This month's piece is a bit different; rather than the usual Windows executable, I've returned to my roots and created a VST audio plugin.
To use it you will need a Windows VST3 plugin host, but that includes basically any modern DAW (I use Reaper myself).
There are a handful of presets to demonstrate how to use it, but if you'd like the low level/technical explanation, here goes:
So I was originally thinking about allpass filters (a special class of filter which alter the phase of a signal, but not its frequency content), and how they basically work by delaying the input signal and mixing the delayed signal with some feedback and feedforward copies. And I figured that if the core building block is just a delay, it should be possible to manipulate and modulate that delay in the same way you would do with other kinds of effects (e.g. chorus, flangers, reverbs).
This plugin is the result of my experimentation along those lines; 4 identical allpass filters connected in series, with modulatable delay times and allpass coefficients (marked 90° Frequency on the UI, as it controls the frequency at which the output signal will be 90° out of phase with the input).

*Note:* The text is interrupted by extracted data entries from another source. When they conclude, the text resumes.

rimcazole
Rattus norvegicus, Comparative Toxicogenomics Database, MeSH C034931

Effects on cell and tissue processes:
- rimcazole results in increased cell death, in PC12 Cells (PMID 16462815)
MIR183 (microRNA 183)
Signalling relations curated in SPIKE. Organism: Homo sapiens.

- Downstream: MIR183 inhibits (-) FOXO1. Western blot [Myatt 2010, PMID 20028871]
- Downstream: MIR183 inhibits (-) EZR [Wang 2008, PMID 18840437]
- Downstream: MIR183 inhibits (-) BTRC by mrna stability [Elcheva 2009, PMID 19647520]
Organism: Homo sapiens

Regulation collected from pathway and interaction resources:
- MYC (Myc proto-oncogene protein) activates [this gene product] [SPIKE; PMID 17093053]
- Signalling regulators without a cited paper, each activates [this gene product]: MARK3 [Wang]
- AR (Androgen receptor) regulates transcription of [this gene product] [HTRIdb; PMID 20610535]
- E2F4 (Transcription factor E2F4) regulates transcription of [this gene product] [HTRIdb; PMID 17531812]
- Binding partners, no direction known: DNM1L [HINT, IntAct; PMID 21701560, 29464060, 30629163]; MAGEA1 [HPRD, HuRI, IntAct, SPIKE; PMID 16189514, 25416956, 32296183, 17145710]; [this gene product] [HINT, Lit-BM-17; PMID 21701560, 24515348]; [this gene product] [HINT, Lit-BM-17; PMID 21701560, 24515348]; YWHAG [DOMINO, HINT, HPRD, SPIKE; PMID 15324660, 36931259]

Intercellular roles and location: intracellular, transmembrane

Target: MIEF1
Identifier: Q9NQG6
Protein name: Mitochondrial dynamics protein MIEF1
- Clostridioides difficile (strain 630) (Peptoclostridium difficile): tal, Transaldolase (Q185K3; by sequence model)
- Clostridium acetobutylicum (strain ATCC 824 / DSM 792 / JCM 1419 / IAM 19013 / LMG 5710 / NBRC 13948 / NRRL B-527 / VKM B-1787 / 2291 / W): tal, Transaldolase (Q97JD9; by sequence model)
- Clostridium botulinum (strain 657 / Type Ba4): tal, Transaldolase (C3KTY4; by sequence model)
- Clostridium botulinum (strain ATCC 19397 / Type A): tal, Transaldolase (A7FTH1; by sequence model)
- Clostridium botulinum (strain Alaska E43 / Type E3): tal, Transaldolase (B2V0J9; by sequence model)
- Clostridium botulinum (strain Eklund 17B / Type B): tal, Transaldolase (B2TKE5; by sequence model)
- Clostridium botulinum (strain Hall / ATCC 3502 / NCTC 13319 / Type A): tal, Transaldolase (A5I1C9; by sequence model)
- Clostridium botulinum (strain Kyoto / Type A2): tal, Transaldolase (C1FL18; by sequence model)
- Clostridium botulinum (strain Langeland / NCTC 10281 / Type F): tal, Transaldolase (A7GCY3; by sequence model)
- Clostridium botulinum (strain Loch Maree / Type A3): tal, Transaldolase (B1L010; by sequence model)
- Clostridium botulinum (strain Okra / Type B1): tal, Transaldolase (B1IJR0; by sequence model)
- Clostridium kluyveri (strain ATCC 8527 / DSM 555 / NBRC 12016 / NCIMB 10680 / K1): tal, Transaldolase (A5N6V9; by sequence model)
- Clostridium kluyveri (strain NBRC 12016): tal, Transaldolase (B9E0C8; by sequence model)
- Clostridium novyi (strain NT): tal, Transaldolase (A0Q3L2; by sequence model)
- Clostridium perfringens (strain 13 / Type A): tal, Transaldolase (Q8XMJ6; by sequence model)
- Clostridium perfringens (strain ATCC 13124 / DSM 756 / JCM 1290 / NCIMB 6125 / NCTC 8237 / Type A): tal, Transaldolase (Q0TTA4; by sequence model)
- Clostridium perfringens (strain SM101 / Type A): tal, Transaldolase (Q0SV41; by sequence model)
- Clostridium tetani (strain Massachusetts / E88): tal, Transaldolase (Q899F3; by sequence model)
- Colwellia psychrerythraea (strain 34H / ATCC BAA-681) (Vibrio psychroerythus): tal, Transaldolase (Q47WR3; by sequence model)
- Coprothermobacter proteolyticus (strain ATCC 35245 / DSM 5265 / OCM 4 / BT): tal, Transaldolase (B5Y9V1; by sequence model)
- Cricetulus griseus (Chinese hamster) (Cricetulus barabensis griseus): TALDO1, Transaldolase (Q8VI73; physiological direction left-to-right and right-to-left; by similarity)
- Cupriavidus metallidurans (strain ATCC 43123 / DSM 2839 / NBRC 102507 / CH34) (Ralstonia metallidurans): tal, Transaldolase (Q1LLK8; by sequence model)
- Cupriavidus necator (strain ATCC 17699 / DSM 428 / KCTC 22496 / NCIMB 10442 / H16 / Stanier 337) (Ralstonia eutropha): tal, Transaldolase (Q0K979; by sequence model)
- Cupriavidus pinatubonensis (strain JMP 134 / LMG 1197) (Cupriavidus necator (strain JMP 134)): tal, Transaldolase (Q46ZK0; by sequence model)
- Cupriavidus taiwanensis (strain DSM 17343 / BCRC 17206 / CCUG 44338 / CIP 107171 / LMG 19424 / R1) (Ralstonia taiwanensis (strain LMG 19424)): tal, Transaldolase (B3R1I4; by sequence model)
- Cytophaga hutchinsonii (strain ATCC 33406 / DSM 1761 / CIP 103989 / NBRC 15051 / NCIMB 9469 / D465): tal, Transaldolase (Q11S31; by sequence model)
- Dehalococcoides mccartyi (strain ATCC BAA-2266 / KCTC 15142 / 195) (Dehalococcoides ethenogenes (strain 195)): tal, Transaldolase (Q3Z6N2; by sequence model)
- Deinococcus radiodurans (strain ATCC 13939 / DSM 20539 / JCM 16871 / CCUG 27074 / LMG 4051 / NBRC 15346 / NCIMB 9279 / VKM B-1422 / R1): tal, Transaldolase (Q9RUP6; by sequence model)
- Delftia acidovorans (strain DSM 14801 / SPH-1): tal, Transaldolase (A9BXM7; by sequence model)
- Desulfatibacillum aliphaticivorans: tal, Transaldolase (B8FH38; by sequence model)
- Desulfitobacterium hafniense (strain DSM 10664 / DCB-2): tal, Transaldolase (B8FZ81; by sequence model)
- Desulfitobacterium hafniense (strain Y51): tal, Transaldolase (Q24ML5; by sequence model)
- Desulforamulus reducens (strain ATCC BAA-1160 / DSM 100696 / MI-1) (Desulfotomaculum reducens): tal, Transaldolase (A4J9C4; by sequence model)
- Desulforapulum autotrophicum (strain ATCC 43914 / DSM 3382 / VKM B-1955 / HRM2) (Desulfobacterium autotrophicum): tal, Transaldolase (C0QIA5; by sequence model)
- Desulforudis audaxviator (strain MP104C): tal, Transaldolase (B1I6H9; by sequence model)
- Desulfosudis oleivorans (strain DSM 6200 / JCM 39069 / Hxd3) (Desulfococcus oleovorans): tal, Transaldolase (A8ZW56; by sequence model)
- Desulfotalea psychrophila (strain LSv54 / DSM 12343): tal, Transaldolase (Q6AR67; by sequence model)
- Dictyoglomus turgidum (strain DSM 6724 / Z-1310): tal, Transaldolase (B8E200; by sequence model)
- Dictyostelium discoideum (Social amoeba): tal, Probable transaldolase (Q54UP4; by sequence model)
- Dinoroseobacter shibae (strain DSM 16493 / NCIMB 14021 / DFL 12): tal, Transaldolase (A8LNY7; by sequence model)
- Drosophila melanogaster (Fruit fly): Taldo, Probable transaldolase (Q9W1G0)
- Ectopseudomonas mendocina (strain ymp) (Pseudomonas mendocina): tal, Transaldolase (A4XTM7; by sequence model)
- Edwardsiella ictaluri (strain 93-146): tal, Transaldolase (C5B7L0; by sequence model)
- Erythrobacter litoralis (strain HTCC2594): tal, Transaldolase (Q2N908; by sequence model)
- Escherichia coli O104:H4 (strain 2009EL-2071): talB, Transaldolase (K0BE10; by sequence model)
- Escherichia coli O157:H7: talA, Transaldolase A (P0A869; by sequence model); talB, Transaldolase B (P0A871; by sequence model)
- Escherichia coli O6:H1 (strain CFT073 / ATCC 700928 / UPEC): talA, Transaldolase A (P0A868; by sequence model); talB, Transaldolase B (Q8FLD1; by sequence model)
- Exiguobacterium artemiae (strain DSM 17290 / CCUG 55495 / CIP 109462 / JCM 13490 / 255-15) (Exiguobacterium sibiricum): tal, Transaldolase (B1YEL0; by sequence model)
- Exiguobacterium sp. (strain ATCC BAA-1283 / AT1b): tal, Transaldolase (C4KYW2; by sequence model)
- Fervidobacterium nodosum (strain ATCC 35602 / DSM 5306 / Rt17-B1): tal, Transaldolase (A7HME3; by sequence model)
- Flavobacterium psychrophilum (strain ATCC 49511 / DSM 21280 / CIP 103535 / JIP02/86): tal, Transaldolase (A6GYG9; by sequence model)
- Frankia alni (strain DSM 45986 / CECT 9034 / ACN14a): tal, Transaldolase (Q0RH18; by sequence model)
- Frankia casuarinae (strain DSM 45818 / CECT 9043 / HFP020203 / CcI3): tal, Transaldolase (Q2JCG8; by sequence model)
- Geobacillus kaustophilus (strain HTA426): tal, Transaldolase (Q5KUG6; by sequence model)
- Geobacillus sp. (strain WCH70): tal, Transaldolase (C5D9P4; by sequence model)
- Geobacillus thermodenitrificans (strain NG80-2): tal, Transaldolase (A4ITL5; by sequence model)
- Geobacter metallireducens (strain ATCC 53774 / DSM 7210 / GS-15): tal, Transaldolase (Q39YD4; by sequence model)
- Geobacter sp. (strain M21): tal, Transaldolase (C6E082; by sequence model)
- Geobacter sulfurreducens (strain ATCC 51573 / DSM 12127 / PCA): tal, Transaldolase (Q748M4; by sequence model)
- Geotalea daltonii (strain DSM 22248 / JCM 15807 / FRC-32) (Geobacter daltonii): tal, Transaldolase (B9M1X7; by sequence model)
- Geotalea uraniireducens (strain Rf4) (Geobacter uraniireducens): tal, Transaldolase (A5GBY8; by sequence model)
- Gibberella intermedia (Bulb rot disease fungus) (Fusarium proliferatum): FPRO05_10296, Transaldolase (A0A075DVI9; by sequence model)
- Gillisella ampelina (strain ATCC BAA-846 / DSM 112012 / S4) (Agrobacterium vitis): tal, Transaldolase (B9JST0; by sequence model)
- Glaesserella parasuis serovar 5 (strain SH0165) (Haemophilus parasuis): tal, Transaldolase (B8F5Q3; by sequence model)
- Gloeobacter violaceus (strain ATCC 29082 / PCC 7421): tal, Transaldolase (Q7NK81; by sequence model)
- Haemophilus ducreyi (strain 35000HP / ATCC 700724): tal, Transaldolase (Q7VP02; by sequence model)
- Haemophilus influenzae (strain 86-028NP): tal, Transaldolase (Q4QLG9; by sequence model)
- Haemophilus influenzae (strain ATCC 51907 / DSM 11121 / KW20 / Rd): tal, Transaldolase (P45055; by sequence model)
- Haemophilus influenzae (strain PittEE): tal, Transaldolase (A5UCY0; by sequence model)
- Haemophilus influenzae (strain PittGG): tal, Transaldolase (A5UIP9; by sequence model)
- Halalkalibacterium halodurans (strain ATCC BAA-125 / DSM 18197 / FERM 7344 / JCM 9153 / C-125) (Bacillus halodurans): tal, Transaldolase (Q9K6E4; by sequence model)
- Hamiltonella defensa subsp. Acyrthosiphon pisum (strain 5AT): tal, Transaldolase (C4K4G2; by sequence model)
- Helicobacter pylori (strain ATCC 700392 / 26695) (Campylobacter pylori): tal, Transaldolase (P56108; by sequence model)
- Helicobacter pylori (strain HPAG1): tal, Transaldolase (Q1CRD7; by sequence model)
- Helicobacter pylori (strain J99 / ATCC 700824) (Campylobacter pylori J99): tal, Transaldolase (Q9ZJC5; by sequence model)
- Helicobacter pylori (strain P12): tal, Transaldolase (B6JNZ3; by sequence model)
- Helicobacter pylori (strain Shi470): tal, Transaldolase (B2UVP1; by sequence model)
- Heliobacterium modesticaldum (strain ATCC 51547 / Ice1): tal, Transaldolase (B0TI77; by sequence model)
- Herpetosiphon aurantiacus (strain ATCC 23779 / DSM 785 / 114-95): tal, Transaldolase (A9AZ03; by sequence model)
- Histophilus somni (strain 129Pt) (Haemophilus somnus): tal, Transaldolase (Q0I1U0; by sequence model)
- Histophilus somni (strain 2336) (Haemophilus somnus): tal, Transaldolase (B0UV30; by sequence model)
- Hydrogenobaculum sp. (strain Y04AAS1): tal, Transaldolase (B4U8P1; by sequence model)
- Hyphomonas neptunium (strain ATCC 15444): tal, Transaldolase (Q0BX85; by sequence model)
- Jannaschia sp. (strain CCS1): tal, Transaldolase (Q28TL3; by sequence model)
- Kluyveromyces lactis (strain ATCC 8585 / CBS 2359 / DSM 70799 / NBRC 1267 / NRRL Y-1140 / WM37) (Yeast) (Candida sphaerica): TAL1, Transaldolase (P34214; by similarity)
- Kocuria rhizophila (strain ATCC 9341 / DSM 348 / NBRC 103217 / DC2201): tal, Transaldolase (B2GH92; by sequence model)
- Kosmotoga olearia (strain ATCC BAA-1733 / DSM 21960 / TBF 19.5.1): tal, Transaldolase (C5CGH2; by sequence model)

Plus a feedback path from the output of the 4th filter back to the input of the 1st.
It's quite a versatile plugin, capable of flanging, comb filtering, delays, and reverbs. Though all of them do feel a little idiosyncratic if you're familiar with the usual implementations of those kind of effects.
I used JUCE to make it, so this one's released under the GPL instead of my usual Anti-Capitalist Software License. We'll be back to normal next month.
A no-combat doom map with some serious style, by Emma Essex (youtube playthrough).
A fascinating twitter thread on the evolution of men's fashion since the early 2000's, in the service of calling out some weird far-right arsehole.
A wonderful long read on early computer art from Amy Goodchild.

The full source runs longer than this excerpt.